Segment Start: DATA SHOWN

Path2Models BMID000000140606: alpha-Linolenic acid metabolism
Organism: Actinobacillus pleuropneumoniae serotype 7 (strain AP76)
3 reactions and 2 genes.
The model assigns no subsystems; reactions are grouped by the KEGG pathway of their KEGG reaction. Arrows are two-way because the pipeline did not curate directions.

1. R07899, EC 2.3.1.16
   CoA + OPC4-3-ketoacyl-CoA ⇌ acetyl-CoA(4-) + jasmonoyl-CoA  (intracellular)
   Genes: APP7_0946 or MetaCyc_GJI0_966_MONOMER

2. R07895, EC 2.3.1.16
   CoA + OPC6-3-ketoacyl-CoA ⇌ acetyl-CoA(4-) + OPC4-CoA  (intracellular)
   Genes: APP7_0946 or MetaCyc_GJI0_966_MONOMER

3. R07891, EC 2.3.1.16
   CoA + OPC8-3-ketoacyl-CoA ⇌ acetyl-CoA(4-) + OPC6-CoA  (intracellular)
   Genes: APP7_0946 or MetaCyc_GJI0_966_MONOMER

Segment End: DATA SHOWN

▶ _WORK REQUIRED_:
Word for word, restate the lines above from the line containing "3 reactions and 2 genes." through the line containing "CoA + OPC6-3-ketoacyl-CoA", with both included and nothing else.

▶ _RESPONSE_:
3 reactions and 2 genes.
The model assigns no subsystems; reactions are grouped by the KEGG pathway of their KEGG reaction. Arrows are two-way because the pipeline did not curate directions.

1. R07899, EC 2.3.1.16
   CoA + OPC4-3-ketoacyl-CoA ⇌ acetyl-CoA(4-) + jasmonoyl-CoA  (intracellular)
   Genes: APP7_0946 or MetaCyc_GJI0_966_MONOMER

2. R07895, EC 2.3.1.16
   CoA + OPC6-3-ketoacyl-CoA ⇌ acetyl-CoA(4-) + OPC4-CoA  (intracellular)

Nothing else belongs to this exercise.